→ **Your instructions**:
Gather up every line from the entries below that uses the word "alpha".

Stored entries:
- Opening Delimiter -

AGORA2 Helicobacter pylori Hp M3: Phenylpropanoid biosynthesis
Organism: Helicobacter pylori Hp M3
4 reactions and 2 genes.
Reactions are grouped by the subsystem they have in other AGORA2 strains.

1. Coniferyl aldehyde:NADP oxidoreductase (CALDHOR)
   Coniferaldehyde + H2O + NADP+ ⇌ Ferulate + 2 H+ + NADPH  (cytoplasm)
   Genes: WP_000418394.1 or AYS18_RS02060

2. Coniferyl aldehyde:NAD oxidoreductase (CALDOR)
   Coniferaldehyde + H2O + NAD+ ⇌ Ferulate + 2 H+ + NADH  (cytoplasm)
   Genes: AYS18_RS02060 or WP_000418394.1

3. sinapoyl aldehyde:NADP oxidoreductase (SALDOR)
   H2O + NADP+ + Sinapaldehyde ⇌ 2 H+ + NADPH + Sinapate  (cytoplasm)
   Genes: WP_000418394.1 or AYS18_RS02060

4. sinapoyl aldehyde:NAD oxidoreductase (SPLALDOR)
   H2O + NAD+ + Sinapaldehyde ⇌ 2 H+ + NADH + Sinapate  (cytoplasm)
   Genes: WP_000418394.1 or AYS18_RS02060
Carbon metabolism is the most basic aspect of life. This map presents an overall view of central carbon metabolism, where the number of carbons is shown for each compound denoted by a circle, excluding a cofactor (CoA, CoM, THF, or THMPT) that is replaced by an asterisk. The map contains carbon utilization pathways of glycolysis (map00010), pentose phosphate pathway (map00030), and citrate cycle (map00020), and six known carbon fixation pathways (map00710 and map00720) as well as some pathways of methane metabolism (map00680). The six carbon fixation pathways are: (1) reductive pentose phosphate cycle (Calvin cycle) in plants and cyanobacteria that perform oxygenic photosynthesis, (2) reductive citrate cycle in photosynthetic green sulfur bacteria and some chemolithoautotrophs, (3) 3-hydroxypropionate bi-cycle in photosynthetic green nonsulfur bacteria, two variants of 4-hydroxybutyrate pathways in Crenarchaeota called (4) hydroxypropionate-hydroxybutyrate cycle and (5) dicarboxylate-hydroxybutyrate cycle, and (6) reductive acetyl-CoA pathway in methanogenic bacteria.

Pentose phosphate pathway (Pentose phosphate cycle) (module M00004, complete in this genome):
Step 1: beta-D-Glucose 6-phosphate => D-Glucono-1,5-lactone 6-phosphate. beta-D-Glucose 6-phosphate + NADP+ <=> D-Glucono-1,5-lactone 6-phosphate + NADPH + H+ (R02736, EC 1.1.1.363, 1.1.1.49). Catalysed by glucose-6-phosphate 1-dehydrogenase: zwf (Q9L42_008265), zwf (Q9L42_008305), zwf (Q9L42_013410). Alternatively: beta-D-Glucose 6-phosphate + NAD+ <=> D-Glucono-1,5-lactone 6-phosphate + NADH + H+ (R10907, EC 1.1.1.363). Catalysed by glucose-6-phosphate 1-dehydrogenase: zwf.
Step 2: D-Glucono-1,5-lactone 6-phosphate => 6-Phospho-D-gluconate. D-Glucono-1,5-lactone 6-phosphate + H2O <=> 6-Phospho-D-gluconate (R02035, EC 3.1.1.31). Catalysed by 6-phosphogluconolactonase: pgl (Q9L42_008300).
Step 3: 6-Phospho-D-gluconate => D-Ribulose 5-phosphate. 6-Phospho-D-gluconate + NADP+ <=> D-Ribulose 5-phosphate + CO2 + NADPH + H+ (R01528, EC 1.1.1.44). Catalysed by 6-phosphogluconate dehydrogenase: gnd (Q9L42_008260), gnd (Q9L42_013405). Alternatively: 6-Phospho-D-gluconate + NAD+ <=> D-Ribulose 5-phosphate + CO2 + NADH + H+ (R10221, EC 1.1.1.343). Catalysed by 6-phosphogluconate dehydrogenase: gnd.
Step 4: D-Ribulose 5-phosphate <=> D-Xylulose 5-phosphate (R01529, EC 5.1.3.1). Catalysed by ribulose-phosphate 3-epimerase: rpe (Q9L42_018845).
Step 5: From the product of step 3: D-Ribulose 5-phosphate <=> D-Ribose 5-phosphate. D-Ribose 5-phosphate <=> D-Ribulose 5-phosphate (R01056, EC 5.3.1.6). Catalysed by ribose 5-phosphate isomerase A: rpiA (Q9L42_002425), rpiA (Q9L42_009225).
Step 6: D-Ribose 5-phosphate + D-Xylulose 5-phosphate <=> Sedoheptulose 7-phosphate + D-Glyceraldehyde 3-phosphate. Sedoheptulose 7-phosphate + D-Glyceraldehyde 3-phosphate <=> D-Ribose 5-phosphate + D-Xylulose 5-phosphate (R01641, EC 2.2.1.1). Catalysed by transketolase: tkt (Q9L42_005940), tkt (Q9L42_008360).
Step 7: Sedoheptulose 7-phosphate + D-Glyceraldehyde 3-phosphate <=> D-Erythrose 4-phosphate + D-Fructose 6-phosphate (R08575, EC 2.2.1.2). Catalysed by transaldolase: Q9L42_008370.
Step 8: D-Erythrose 4-phosphate + D-Xylulose 5-phosphate <=> D-Fructose 6-phosphate + D-Glyceraldehyde 3-phosphate. D-Fructose 6-phosphate + D-Glyceraldehyde 3-phosphate <=> D-Erythrose 4-phosphate + D-Xylulose 5-phosphate (R01067, EC 2.2.1.1). Catalysed by transketolase: tkt.
Step 9: D-Fructose 6-phosphate <=> alpha-D-Glucose 6-phosphate. alpha-D-Glucose 6-phosphate <=> D-Fructose 6-phosphate (R13199, EC 5.3.1.9). Catalysed by glucose-6-phosphate isomerase: pgi (Q9L42_002650), pgi (Q9L42_004005), pgi (Q9L42_013415).
Step 10: alpha-D-Glucose 6-phosphate <=> beta-D-Glucose 6-phosphate (R02739, EC 5.3.1.9). Catalysed by glucose-6-phosphate isomerase: pgi.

- Closing Delimiter -

→ **Task result**:
Step 9: D-Fructose 6-phosphate <=> alpha-D-Glucose 6-phosphate. alpha-D-Glucose 6-phosphate <=> D-Fructose 6-phosphate (R13199, EC 5.3.1.9). Catalysed by glucose-6-phosphate isomerase: pgi (Q9L42_002650), pgi (Q9L42_004005), pgi (Q9L42_013415).
Step 10: alpha-D-Glucose 6-phosphate <=> beta-D-Glucose 6-phosphate (R02739, EC 5.3.1.9). Catalysed by glucose-6-phosphate isomerase: pgi.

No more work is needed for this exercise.